Material for this task: Begin
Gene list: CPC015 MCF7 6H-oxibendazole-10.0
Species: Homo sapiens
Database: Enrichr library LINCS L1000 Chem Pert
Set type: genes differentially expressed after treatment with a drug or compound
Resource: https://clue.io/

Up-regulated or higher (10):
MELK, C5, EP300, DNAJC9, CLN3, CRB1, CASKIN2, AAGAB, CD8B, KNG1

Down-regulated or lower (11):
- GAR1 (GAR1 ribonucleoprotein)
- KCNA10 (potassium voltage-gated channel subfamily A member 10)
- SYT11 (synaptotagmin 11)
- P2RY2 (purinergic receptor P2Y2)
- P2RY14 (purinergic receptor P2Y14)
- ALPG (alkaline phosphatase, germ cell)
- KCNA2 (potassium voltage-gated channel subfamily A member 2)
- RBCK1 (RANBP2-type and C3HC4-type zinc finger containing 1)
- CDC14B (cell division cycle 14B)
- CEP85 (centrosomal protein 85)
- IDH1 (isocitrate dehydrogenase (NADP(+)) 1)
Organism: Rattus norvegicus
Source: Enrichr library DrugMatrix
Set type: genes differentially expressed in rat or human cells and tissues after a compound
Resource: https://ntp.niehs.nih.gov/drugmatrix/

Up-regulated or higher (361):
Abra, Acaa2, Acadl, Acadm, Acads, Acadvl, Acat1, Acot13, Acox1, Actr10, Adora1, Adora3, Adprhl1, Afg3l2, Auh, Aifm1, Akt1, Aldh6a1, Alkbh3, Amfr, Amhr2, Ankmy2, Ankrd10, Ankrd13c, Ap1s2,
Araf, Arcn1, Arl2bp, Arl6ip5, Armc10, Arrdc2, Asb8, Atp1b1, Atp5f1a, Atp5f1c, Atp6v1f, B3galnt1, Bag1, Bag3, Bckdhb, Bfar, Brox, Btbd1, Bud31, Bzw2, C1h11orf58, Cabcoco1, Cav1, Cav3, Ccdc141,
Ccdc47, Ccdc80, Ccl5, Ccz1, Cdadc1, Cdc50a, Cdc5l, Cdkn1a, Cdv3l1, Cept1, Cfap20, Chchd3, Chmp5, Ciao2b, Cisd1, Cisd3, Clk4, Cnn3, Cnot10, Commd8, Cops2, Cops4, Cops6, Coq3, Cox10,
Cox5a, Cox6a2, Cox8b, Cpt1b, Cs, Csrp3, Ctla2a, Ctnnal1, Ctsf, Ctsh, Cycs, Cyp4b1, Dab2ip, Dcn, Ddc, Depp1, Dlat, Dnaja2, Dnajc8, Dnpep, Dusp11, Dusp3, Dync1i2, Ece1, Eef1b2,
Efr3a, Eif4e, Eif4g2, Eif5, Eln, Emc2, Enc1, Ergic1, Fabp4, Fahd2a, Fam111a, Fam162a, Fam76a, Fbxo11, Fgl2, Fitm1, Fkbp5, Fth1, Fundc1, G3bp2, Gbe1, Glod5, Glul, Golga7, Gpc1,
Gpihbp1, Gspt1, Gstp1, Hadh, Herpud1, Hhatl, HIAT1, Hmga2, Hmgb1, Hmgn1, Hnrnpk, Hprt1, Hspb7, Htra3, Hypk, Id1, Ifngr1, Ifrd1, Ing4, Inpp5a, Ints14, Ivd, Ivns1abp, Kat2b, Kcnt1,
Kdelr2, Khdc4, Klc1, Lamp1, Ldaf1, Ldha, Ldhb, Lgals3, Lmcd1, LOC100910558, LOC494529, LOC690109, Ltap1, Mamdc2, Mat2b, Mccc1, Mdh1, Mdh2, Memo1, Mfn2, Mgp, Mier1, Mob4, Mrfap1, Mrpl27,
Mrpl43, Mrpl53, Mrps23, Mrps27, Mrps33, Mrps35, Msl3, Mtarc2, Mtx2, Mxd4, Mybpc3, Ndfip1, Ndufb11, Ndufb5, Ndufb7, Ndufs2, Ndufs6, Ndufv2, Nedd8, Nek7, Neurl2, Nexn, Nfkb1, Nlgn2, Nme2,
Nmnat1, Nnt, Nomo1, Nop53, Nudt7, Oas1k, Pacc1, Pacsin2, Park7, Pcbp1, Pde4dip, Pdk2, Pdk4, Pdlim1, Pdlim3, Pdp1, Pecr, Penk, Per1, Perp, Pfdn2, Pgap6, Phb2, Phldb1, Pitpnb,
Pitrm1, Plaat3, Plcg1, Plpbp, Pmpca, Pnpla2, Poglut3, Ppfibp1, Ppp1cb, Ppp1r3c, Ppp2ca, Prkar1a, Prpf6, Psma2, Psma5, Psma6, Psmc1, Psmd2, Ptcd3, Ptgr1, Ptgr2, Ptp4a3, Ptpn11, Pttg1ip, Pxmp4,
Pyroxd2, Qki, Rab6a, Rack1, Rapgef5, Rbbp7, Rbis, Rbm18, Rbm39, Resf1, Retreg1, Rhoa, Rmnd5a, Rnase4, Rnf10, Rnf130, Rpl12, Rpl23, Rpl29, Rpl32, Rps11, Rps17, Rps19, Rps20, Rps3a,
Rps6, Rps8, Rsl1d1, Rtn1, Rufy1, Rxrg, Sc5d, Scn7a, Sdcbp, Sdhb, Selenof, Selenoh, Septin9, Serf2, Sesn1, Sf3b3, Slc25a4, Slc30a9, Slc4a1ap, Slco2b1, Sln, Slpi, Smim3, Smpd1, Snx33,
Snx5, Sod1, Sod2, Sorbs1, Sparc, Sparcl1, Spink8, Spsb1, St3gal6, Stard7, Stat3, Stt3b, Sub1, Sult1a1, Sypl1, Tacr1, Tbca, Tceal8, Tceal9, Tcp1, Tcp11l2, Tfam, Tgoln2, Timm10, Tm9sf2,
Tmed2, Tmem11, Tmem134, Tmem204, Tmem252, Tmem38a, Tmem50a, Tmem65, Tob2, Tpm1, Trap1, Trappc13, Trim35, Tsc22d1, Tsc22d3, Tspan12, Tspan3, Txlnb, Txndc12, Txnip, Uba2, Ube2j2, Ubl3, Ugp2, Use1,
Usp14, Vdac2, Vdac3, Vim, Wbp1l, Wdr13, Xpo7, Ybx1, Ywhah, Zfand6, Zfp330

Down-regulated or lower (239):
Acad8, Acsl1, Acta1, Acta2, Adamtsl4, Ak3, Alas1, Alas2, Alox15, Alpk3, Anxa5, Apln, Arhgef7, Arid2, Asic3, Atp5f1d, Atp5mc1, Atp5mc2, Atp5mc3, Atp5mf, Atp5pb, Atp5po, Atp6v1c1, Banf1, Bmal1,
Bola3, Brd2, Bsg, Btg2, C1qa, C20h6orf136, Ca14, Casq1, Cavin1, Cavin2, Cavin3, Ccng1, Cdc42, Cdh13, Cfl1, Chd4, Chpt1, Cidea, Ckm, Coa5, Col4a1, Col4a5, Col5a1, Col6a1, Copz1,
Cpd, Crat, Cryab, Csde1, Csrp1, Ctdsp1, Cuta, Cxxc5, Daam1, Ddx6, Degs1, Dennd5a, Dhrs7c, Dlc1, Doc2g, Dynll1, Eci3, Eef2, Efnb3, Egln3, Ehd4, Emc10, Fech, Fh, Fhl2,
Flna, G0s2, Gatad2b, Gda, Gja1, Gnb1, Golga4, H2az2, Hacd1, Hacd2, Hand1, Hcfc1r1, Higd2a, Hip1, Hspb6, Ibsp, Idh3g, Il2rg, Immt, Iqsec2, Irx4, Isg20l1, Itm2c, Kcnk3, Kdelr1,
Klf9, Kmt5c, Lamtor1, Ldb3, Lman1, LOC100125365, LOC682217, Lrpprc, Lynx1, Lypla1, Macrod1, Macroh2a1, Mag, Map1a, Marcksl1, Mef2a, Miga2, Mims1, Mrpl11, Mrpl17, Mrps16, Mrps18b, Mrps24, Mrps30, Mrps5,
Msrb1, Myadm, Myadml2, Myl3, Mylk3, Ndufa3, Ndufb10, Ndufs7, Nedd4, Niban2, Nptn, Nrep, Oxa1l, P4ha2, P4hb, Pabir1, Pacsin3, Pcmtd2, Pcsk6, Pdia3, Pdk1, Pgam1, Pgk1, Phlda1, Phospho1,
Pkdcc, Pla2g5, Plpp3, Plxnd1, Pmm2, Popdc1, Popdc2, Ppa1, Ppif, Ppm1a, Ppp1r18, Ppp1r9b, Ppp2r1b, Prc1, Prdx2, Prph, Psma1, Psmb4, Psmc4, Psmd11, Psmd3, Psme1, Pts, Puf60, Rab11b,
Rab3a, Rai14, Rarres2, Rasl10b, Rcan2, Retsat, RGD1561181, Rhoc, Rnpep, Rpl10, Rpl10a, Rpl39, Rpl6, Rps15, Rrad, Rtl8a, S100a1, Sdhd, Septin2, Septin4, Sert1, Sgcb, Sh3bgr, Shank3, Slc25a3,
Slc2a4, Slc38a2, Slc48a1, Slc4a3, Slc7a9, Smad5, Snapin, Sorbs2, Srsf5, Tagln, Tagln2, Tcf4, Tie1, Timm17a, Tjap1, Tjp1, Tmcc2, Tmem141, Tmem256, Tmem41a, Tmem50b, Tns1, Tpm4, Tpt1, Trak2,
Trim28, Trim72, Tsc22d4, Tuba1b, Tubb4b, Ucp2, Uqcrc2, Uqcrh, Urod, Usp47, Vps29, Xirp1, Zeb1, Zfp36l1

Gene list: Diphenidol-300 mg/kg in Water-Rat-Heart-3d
Material for this task: End
Each line that holds the word "compound" should be extracted from the records.

**Output for this exercise:**
Set type: genes differentially expressed after treatment with a drug or compound
Set type: genes differentially expressed in rat or human cells and tissues after a compound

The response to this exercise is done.